I have been using an 850 Evo as my 512GB C: drive for 2 years now, and this month I finally replaced one of my standard 1TB drivers with a new WD Blue 1TB SSD. The cost was over $40 less than the 850 Evo 1TB which oddly hasn’t budged on price in forever.
Benchmarks indicate it reads just as fast as the 850 Evo, but writes a bit slower. That’s fine, as I’m using it for a games storage drive and other than initial installation and patching, writes occur only seldom. Reading happens all the time, though, so that’s what I care about.

Ya. I’ve read the built-in Windows reformatting tools are not recommended for SSDs. I know the secure erase is different, but I figured it’d do what I wanted anyway, so why not.

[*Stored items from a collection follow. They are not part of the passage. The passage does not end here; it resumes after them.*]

IC50:
- 0.041 mM for isoleucine (V468A 0.6 mM pyruvate, 4 mM acetyl CoA, 0.8 mM MnCl2, 50 mM KCl, 15 nM enzyme, variable inhibitor concentrations, 0.1 M HEPES, pH 7.7); Leptospira interrogans [Zhang 2009]
- 0.041 mM for isoleucine (mutant V468A, in the presence of 0.6 mM pyruvate, 4 mM acetyl-CoA, 0.8 mM MnCl2, 50 mM KCl, 15 nM CMS and a varied concentration of isoleucine (approx. 0-10 mM) in a total volume of 50 microL using 0.1 M Hepes, pH 7.7); Leptospira interrogans [Zhang 2009]
- 0.086 mM for isoleucine (wild-type, 0.6 mM pyruvate, 4 mM acetyl CoA, 0.8 mM MnCl2, 50 mM KCl, 15 nM enzyme, variable inhibitor concentrations, 0.1 M HEPES, pH 7.7); Leptospira interrogans [Zhang 2009]
- 0.086 mM for isoleucine (wild-type, in the presence of 0.6 mM pyruvate, 4 mM acetyl-CoA, 0.8 mM MnCl2, 50 mM KCl, 15 nM CMS and a varied concentration of isoleucine (approx. 0-10 mM) in a total volume of 50 microL using 0.1 M Hepes, pH 7.7); Leptospira interrogans [Zhang 2009]
- 0.153 mM for isoleucine (H400A/H408A 0.6 mM pyruvate, 4 mM acetyl CoA, 0.8 mM MnCl2, 50 mM KCl, 15 nM enzyme, variable inhibitor concentrations, 0.1 M HEPES, pH 7.7); Leptospira interrogans [Zhang 2009]
- 0.153 mM for isoleucine (mutant H400A/H408A, in the presence of 0.6 mM pyruvate, 4 mM acetyl-CoA, 0.8 mM MnCl2, 50 mM KCl, 15 nM CMS and a varied concentration of isoleucine (approx. 0-10 mM) in a total volume of 50 microL using 0.1 M Hepes, pH 7.7); Leptospira interrogans [Zhang 2009]
- 0.177 mM for isoleucine (T464A 0.6 mM pyruvate, 4 mM acetyl CoA, 0.8 mM MnCl2, 50 mM KCl, 15 nM enzyme, variable inhibitor concentrations, 0.1 M HEPES, pH 7.7); Leptospira interrogans [Zhang 2009]
- 0.177 mM for isoleucine (mutant T464A, in the presence of 0.6 mM pyruvate, 4 mM acetyl-CoA, 0.8 mM MnCl2, 50 mM KCl, 15 nM CMS and a varied concentration of isoleucine (approx. 0-10 mM) in a total volume of 50 microL using 0.1 M Hepes, pH 7.7); Leptospira interrogans [Zhang 2009]
- 0.343 mM for leucine (mutant V468A, 0.6 mM pyruvate, 4 mM acetyl CoA, 0.8 mM MnCl2, 50 mM KCl, 15 nM enzyme, variable inhibitor concentrations, 0.1 M HEPES, pH 7.7); Leptospira interrogans [Zhang 2009]
- 0.343 mM for leucine (mutant V468A, in the presence of 0.6 mM pyruvate, 4 mM acetyl-CoA, 0.8 mM MnCl2, 50 mM KCl, 15 nM CMS and a varied concentration of leucine (approx. 0-20 mM) in a total volume of 50 microL using 0.1 M Hepes, pH 7.7); Leptospira interrogans [Zhang 2009]
- 0.839 mM for isoleucine (L451V 0.6 mM pyruvate, 4 mM acetyl CoA, 0.8 mM MnCl2, 50 mM KCl, 15 nM enzyme, variable inhibitor concentrations, 0.1 M HEPES, pH 7.7); Leptospira interrogans [Zhang 2009]
- 0.839 mM for isoleucine (mutant L451V, in the presence of 0.6 mM pyruvate, 4 mM acetyl-CoA, 0.8 mM MnCl2, 50 mM KCl, 15 nM CMS and a varied concentration of isoleucine (approx. 0-10 mM) in a total volume of 50 microL using 0.1 M Hepes, pH 7.7); Leptospira interrogans [Zhang 2009]
- 2.519 mM for isoleucine (Y454A 0.6 mM pyruvate, 4 mM acetyl CoA, 0.8 mM MnCl2, 50 mM KCl, 15 nM enzyme, variable inhibitor concentrations, 0.1 M HEPES, pH 7.7); Leptospira interrogans [Zhang 2009]
- 2.519 mM for isoleucine (mutant Y454A, in the presence of 0.6 mM pyruvate, 4 mM acetyl-CoA, 0.8 mM MnCl2, 50 mM KCl, 15 nM CMS and a varied concentration of isoleucine (approx. 0-10 mM) in a total volume of 50 microL using 0.1 M Hepes, pH 7.7); Leptospira interrogans [Zhang 2009]
- 2.815 mM for isoleucine (D431A 0.6 mM pyruvate, 4 mM acetyl CoA, 0.8 mM MnCl2, 50 mM KCl, 15 nM enzyme, variable inhibitor concentrations, 0.1 M HEPES, pH 7.7); Leptospira interrogans [Zhang 2009]
- 2.815 mM for isoleucine (mutant D431A, in the presence of 0.6 mM pyruvate, 4 mM acetyl-CoA, 0.8 mM MnCl2, 50 mM KCl, 15 nM CMS and a varied concentration of isoleucine (approx. 0-10 mM) in a total volume of 50 microL using 0.1 M Hepes, pH 7.7); Leptospira interrogans [Zhang 2009]
- 3.704 mM for isoleucine (P493A 0.6 mM pyruvate, 4 mM acetyl CoA, 0.8 mM MnCl2, 50 mM KCl, 15 nM enzyme, variable inhibitor concentrations, 0.1 M HEPES, pH 7.7); Leptospira interrogans [Zhang 2009]
- 3.704 mM for isoleucine (mutant P493A, in the presence of 0.6 mM pyruvate, 4 mM acetyl-CoA, 0.8 mM MnCl2, 50 mM KCl, 15 nM CMS and a varied concentration of isoleucine (approx. 0-10 mM) in a total volume of 50 microL using 0.1 M Hepes, pH 7.7); Leptospira interrogans [Zhang 2009]
- 4.733 mM for isoleucine (Q495A 0.6 mM pyruvate, 4 mM acetyl CoA, 0.8 mM MnCl2, 50 mM KCl, 15 nM enzyme, variable inhibitor concentrations, 0.1 M HEPES, pH 7.7); Leptospira interrogans [Zhang 2009]
- 4.733 mM for isoleucine (mutant Q495A, in the presence of 0.6 mM pyruvate, 4 mM acetyl-CoA, 0.8 mM MnCl2, 50 mM KCl, 15 nM CMS and a varied concentration of isoleucine (approx. 0-10 mM) in a total volume of 50 microL using 0.1 M Hepes, pH 7.7); Leptospira interrogans [Zhang 2009]
- 5.073 mM for isoleucine (Y430L 0.6 mM pyruvate, 4 mM acetyl CoA, 0.8 mM MnCl2, 50 mM KCl, 15 nM enzyme, variable inhibitor concentrations, 0.1 M HEPES, pH 7.7); Leptospira interrogans [Zhang 2009]
- 5.073 mM for isoleucine (mutant Y430L, in the presence of 0.6 mM pyruvate, 4 mM acetyl-CoA, 0.8 mM MnCl2, 50 mM KCl, 15 nM CMS and a varied concentration of isoleucine (approx. 0-10 mM) in a total volume of 50 microL using 0.1 M Hepes, pH 7.7); Leptospira interrogans [Zhang 2009]
- 7.786 mM for leucine (mutant Y454A, 0.6 mM pyruvate, 4 mM acetyl CoA, 0.8 mM MnCl2, 50 mM KCl, 15 nM enzyme, variable inhibitor concentrations, 0.1 M HEPES, pH 7.7); Leptospira interrogans [Zhang 2009]
- 7.786 mM for leucine (mutant Y454A, in the presence of 0.6 mM pyruvate, 4 mM acetyl-CoA, 0.8 mM MnCl2, 50 mM KCl, 15 nM CMS and a varied concentration of leucine (approx. 0-20 mM) in a total volume of 50 microL using 0.1 M Hepes, pH 7.7); Leptospira interrogans [Zhang 2009]

KM:
- 0.04 mM for pyruvate (recombinant enzyme, pH 8.0, 37°C); Leptospira interrogans [Xu 2004]
- 0.043 mM for pyruvate; Leptospira interrogans [Xu 2004]
- 0.06 mM for pyruvate (wild type LiCMS); Leptospira interrogans [Ma 2008]
- 0.06 mM for pyruvate (wild type, kinetic data for the C-terminal region of LiCMS); Leptospira interrogans [Ma 2008]
- 0.06 mM for pyruvate (wild type, kinetic data for the catalytic reaction of the active site of LiCMS); Leptospira interrogans [Ma 2008]
- 0.06 mM for pyruvate (wild type, kinetic data for the substrate-binding site of LiCMS); Leptospira interrogans [Ma 2008]
- 0.06 mM for pyruvate (wild-type); Leptospira interrogans [Ma 2008]
- 0.06 mM for pyruvate (wild-type, 4 mM acetyl CoA, 0.8 mM MnCl2, 50 mM KCl, 15 nM enzyme, 0.1 M HEPES, pH 7.7); Leptospira interrogans [Zhang 2009]
- 0.06 mM for pyruvate (wild-type, in the presence of 0.8 mM MnCl2, 50 mM KCl, 15 nM CMS, in a total volume of 50 microL using 0.1 M Hepes, pH 7.7); Leptospira interrogans [Zhang 2009]
- 0.094 mM for pyruvate (wild-type, 1 microM isoleucine, 4 mM acetyl CoA, 0.8 mM MnCl2, 50 mM KCl, 15 nM enzyme, 0.1 M HEPES, pH 7.7); Leptospira interrogans [Zhang 2009]
- 0.094 mM for pyruvate (wild-type, in the presence of 0.001 mM isoleucine, 0.8 mM MnCl2, 50 mM KCl, 15 nM CMS, in a total volume of 50 microL using 0.1 M Hepes, pH 7.7); Leptospira interrogans [Zhang 2009]
- 0.098 mM for 2-oxoisovalerate (L81A mutant); Leptospira interrogans [Ma 2008]
- 0.105 mM for acetyl-CoA (I47V/E114V/H126Q/T204A/L238S mutant); Methanocaldococcus jannaschii [Atsumi 2008]
- 0.105 mM for acetyl-CoA (mutant CimA3.7); Methanocaldococcus jannaschii [Atsumi 2008]
- 0.105 mM for pyruvate (L104 mutant); Leptospira interrogans [Ma 2008]
- 0.105 mM for pyruvate (L104V mutant); Leptospira interrogans [Ma 2008]
- 0.105 mM for pyruvate (mutant L104V, kinetic data for the substrate-binding site of LiCMS); Leptospira interrogans [Ma 2008]
- 0.15 mM for pyruvate (LiCMSN mutant); Leptospira interrogans [Ma 2008]
- 0.15 mM for pyruvate (LiCMSN, N-terminal domain of LiCMS); Leptospira interrogans [Ma 2008]
- 0.15 mM for pyruvate (LiCMSN, kinetic data for the catalytic reaction of the active site of LiCMS); Leptospira interrogans [Ma 2008]
- 0.151 mM for 2-oxoisovalerate (Y144L mutant); Leptospira interrogans [Ma 2008]
- 0.153 mM for pyruvate (D304A mutant); Leptospira interrogans [Ma 2008]
- 0.153 mM for pyruvate (mutant D304A, kinetic data for the C-terminal region of LiCMS); Leptospira interrogans [Ma 2008]
- 0.17 mM for pyruvate (N310A mutant); Leptospira interrogans [Ma 2008]
- 0.17 mM for pyruvate (mutant N310A, kinetic data for the C-terminal region of LiCMS); Leptospira interrogans [Ma 2008]
- 0.178 mM for pyruvate (wild-type, 4 microM isoleucine, 4 mM acetyl CoA, 0.8 mM MnCl2, 50 mM KCl, 15 nM enzyme, 0.1 M HEPES, pH 7.7); Leptospira interrogans [Zhang 2009]
- 0.178 mM for pyruvate (wild-type, in the presence of 0.004 mM isoleucine, 0.8 mM MnCl2, 50 mM KCl, 15 nM CMS, in a total volume of 50 microL using 0.1 M Hepes, pH 7.7); Leptospira interrogans [Zhang 2009]
- 0.184 mM for pyruvate (wild type enzyme); Methanocaldococcus jannaschii [Atsumi 2008]
- 0.184 mM for pyruvate (wild-type); Methanocaldococcus jannaschii [Atsumi 2008]
- 0.198 mM for pyruvate (L81V mutant); Leptospira interrogans [Ma 2008]
- 0.198 mM for pyruvate (mutant L81V, kinetic data for the substrate-binding site of LiCMS); Leptospira interrogans [Ma 2008]
- 0.253 mM for 2-oxoisovalerate (L104V mutant); Leptospira interrogans [Ma 2008]
- 0.263 mM for pyruvate (D17N mutant); Leptospira interrogans [Ma 2008]
- 0.263 mM for pyruvate (mutant D17N, kinetic data for the catalytic reaction of the active site of LiCMS); Leptospira interrogans [Ma 2008]
- 0.282 mM for pyruvate (L81A mutant); Leptospira interrogans [Ma 2008]
- 0.282 mM for pyruvate (mutant L81A, kinetic data for the substrate-binding site of LiCMS); Leptospira interrogans [Ma 2008]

My issue with the secure erase would be that those algorithms are based on multiple writes to the entire drive. That’s a lot of write cycles to erase a drive that has limited lifespan - you’d be using up a big chunk of the drives useful life just to reformat it.

I dunno. It wrote maybe a couple hundred gig. I guess it would write for each gig on the drive? So 256gb max if it was completely full?

They last for hundreds of TB of writes. I mean, I guess if it was a TB drive that’d be a bit more concerning, but even then.

Even after the secure erase the total write is 8TB. I’m not worried - I’ll be running some super advanced type of drives before this dies at that rate.